Diverses parties intéressées, souligne Bruxelles, « ont estimé que ces mesures constituaient une restriction de la liberté de la presse, car elles auraient affecté l’information judiciaire et le droit des citoyens à l’information », et il existe « des inquiétudes quant aux mesures envisagées par le Costa », avec des journalistes qui « risquent d’être davantage exposés à d’éventuelles poursuites judiciaires pour diffamation en cas de résumés incorrects ou de reformulations d’ordonnances de détention provisoire ».
« L’Italie aime les démocraties antilibérales »

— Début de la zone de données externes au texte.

Aqcoe3G380400, Aqcoe5G014700, Aqcoe3G054600, Aqcoe2G263100, Aqcoe1G490300, Aqcoe3G103600, Aqcoe2G296100, Aqcoe2G290100, Aqcoe6G009400, Aqcoe3G409300, Aqcoe5G103800, Aqcoe5G340700, Aqcoe5G046500, Aqcoe7G415500, Aqcoe0555s0002, Aqcoe3G403100, Aqcoe5G163200, Aqcoe6G084400, Aqcoe3G359900, Aqcoe1G033200, Aqcoe4G229200, Aqcoe1G199100, Aqcoe5G461000, Aqcoe3G057700, Aqcoe1G166700,
Aqcoe7G428000, Aqcoe2G231000, Aqcoe5G460600, Aqcoe5G200200, Aqcoe7G233800, Aqcoe6G025200, Aqcoe2G415200, Aqcoe1G461900, Aqcoe5G279600, Aqcoe4G305400, Aqcoe4G242400, Aqcoe5G181100, Aqcoe2G391800, Aqcoe6G014100, Aqcoe1G031100, Aqcoe3G303700, Aqcoe2G408400, Aqcoe7G041700, Aqcoe6G080200, Aqcoe7G291100, Aqcoe4G085300, Aqcoe2G266000, Aqcoe1G481000, Aqcoe5G017400, Aqcoe7G100700,
Aqcoe1G099000, Aqcoe7G120800, Aqcoe3G131400, Aqcoe1G483200, Aqcoe2G315200, Aqcoe2G256600, Aqcoe3G042600, Aqcoe5G104600, Aqcoe3G200000, Aqcoe6G073600, Aqcoe7G288100, Aqcoe5G288200, Aqcoe2G134900, Aqcoe7G262000, Aqcoe5G285100, Aqcoe3G195700, Aqcoe2G065400, Aqcoe5G155200, Aqcoe1G109300, Aqcoe7G340900, Aqcoe1G417800, Aqcoe7G307000, Aqcoe1G415600, Aqcoe6G111400, Aqcoe4G036000,
Aqcoe4G120900, Aqcoe4G121500, Aqcoe2G037800, Aqcoe2G040800, Aqcoe1G258500, Aqcoe6G238100, Aqcoe1G482800, Aqcoe6G299300, Aqcoe6G107700, Aqcoe5G209100, Aqcoe7G020200, Aqcoe4G141400, Aqcoe6G086500, Aqcoe1G111000, Aqcoe5G162500, Aqcoe6G138400, Aqcoe1G043200, Aqcoe5G097000, Aqcoe2G318500, Aqcoe2G342800, Aqcoe5G220500, Aqcoe7G414600, Aqcoe2G217800, Aqcoe7G012800, Aqcoe6G317400,
Aqcoe3G312100, Aqcoe6G142400, Aqcoe3G416100, Aqcoe3G410600, Aqcoe2G298000, Aqcoe3G142000, Aqcoe7G365600, Aqcoe3G162400, Aqcoe7G338400, Aqcoe4G180700, Aqcoe2G086300, Aqcoe7G329700, Aqcoe7G075000, Aqcoe7G346100, Aqcoe5G012000, Aqcoe7G181600, Aqcoe1G277600, Aqcoe2G001700, Aqcoe6G282600, Aqcoe7G345100, Aqcoe6G051300, Aqcoe1G352300, Aqcoe7G101100, Aqcoe5G027100, Aqcoe7G149000,
Aqcoe5G243300, Aqcoe6G027300, Aqcoe7G188100, Aqcoe3G169700, Aqcoe2G053300, Aqcoe5G111900, Aqcoe1G451400, Aqcoe5G162200, Aqcoe7G033800, Aqcoe7G170100, Aqcoe6G017100, Aqcoe1G026000, Aqcoe7G353100, Aqcoe3G122900, Aqcoe7G210600, Aqcoe2G337600, Aqcoe6G109300, Aqcoe6G183100, Aqcoe2G426900, Aqcoe5G061700, Aqcoe4G272600, Aqcoe7G163100, Aqcoe6G015500, Aqcoe1G417400, Aqcoe3G396900,
Aqcoe3G359100, Aqcoe1G154700, Aqcoe5G073000, Aqcoe5G411600, Aqcoe1G215800, Aqcoe5G417600, Aqcoe5G216400, Aqcoe5G420300, Aqcoe4G299300, Aqcoe6G259300, Aqcoe5G165400, Aqcoe6G163100, Aqcoe3G217700, Aqcoe1G243400, Aqcoe2G149600, Aqcoe6G130400, Aqcoe1G125900, Aqcoe2G150600, Aqcoe5G417900, Aqcoe3G036200, Aqcoe3G032900, Aqcoe7G034900, Aqcoe7G154200, Aqcoe6G189000, Aqcoe4G234700,
Aqcoe5G340000, Aqcoe3G143900, Aqcoe3G008900, Aqcoe1G118300, Aqcoe4G130000, Aqcoe7G346400, Aqcoe1G179300, Aqcoe2G036600, Aqcoe6G047500, Aqcoe3G224100, Aqcoe6G099400, Aqcoe5G269300, Aqcoe1G098200, Aqcoe1G037400, Aqcoe7G439300, Aqcoe6G050500, Aqcoe7G419300, Aqcoe3G387100, Aqcoe1G124300, Aqcoe1G058700, Aqcoe3G293800, Aqcoe6G043500, Aqcoe7G211200, Aqcoe3G391800, Aqcoe2G177800,
Aqcoe7G350100, Aqcoe3G226600, Aqcoe3G423600, Aqcoe1G317300, Aqcoe4G267300, Aqcoe7G276200, Aqcoe1G357700, Aqcoe1G062800, Aqcoe3G024500, Aqcoe3G054000, Aqcoe1G160500, Aqcoe2G291800, Aqcoe7G208800, Aqcoe6G033300, Aqcoe6G255200, Aqcoe0038s0004, Aqcoe4G093700, Aqcoe5G177200, Aqcoe2G007300, Aqcoe1G375100, Aqcoe4G015000, Aqcoe6G109700, Aqcoe5G160200, Aqcoe1G436900, Aqcoe5G185800,
Aqcoe0872s0002, Aqcoe1G199800, Aqcoe5G185900, Aqcoe1G344000, Aqcoe2G138700, Aqcoe7G380500, Aqcoe3G183300, Aqcoe3G288900, Aqcoe7G427700, Aqcoe2G388500, Aqcoe3G029400, Aqcoe5G111500, Aqcoe2G026500, Aqcoe3G346700, Aqcoe3G391900, Aqcoe3G332600, Aqcoe5G257700, Aqcoe3G140900, Aqcoe5G469300, Aqcoe3G208800, Aqcoe1G055600, Aqcoe4G253300, Aqcoe3G094700, Aqcoe3G188900, Aqcoe4G200500,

« L’Italie de Giorgia Meloni ressemble de plus en plus aux démocraties antilibérales. C’est ce que nous dit ce rapport. La justice, le gouvernement, la liberté d’information, les plaintes inconsidérées, sont à divers égards des éléments d’un État de droit et lorsque les pouvoirs et les contre-pouvoirs d’une démocratie sont étant remis en question, l’État de droit lui-même est remis en question », déclare à Libremedia.ca Sandro Ruotolo, élu avec le Parti démocrate au Parlement européen, où il siègera à la commission Culture. Pour Ruotolo « il n’y a plus de circonstances atténuantes », et « l’attaque contre l’indépendance du pouvoir judiciaire, les lois bâillonnées et l’occupation de la Rai par le parti de Meloni sont le signe tangible de l’urgence démocratique de notre pays ».
Mattarella et la liberté d’information
Concernant la liberté de la presse, Ruotolo a remercié le Président de la République Sergio Mattarella pour ses paroles. « C’est une bonne chose que nous l’ayons », dit-il. Le chef de l’Etat, au cours de la traditionnelle cérémonie du Ventaglio au Quirinale avec les journalistes, a déclaré que « les actes contre l’information sont subversifs », et a rappelé que le nouveau règlement sur la liberté des médias a été récemment approuvé en Europe, qui vise à promouvoir « le pluralisme et l’indépendance de l’information ». médias dans toute l’UE, en protégeant les journalistes et leurs sources contre les ingérences politiques », appelle à « la publicité sur les fonds publics alloués aux médias ou aux plateformes », ainsi qu’à « l’indépendance éditoriale du public des médias ».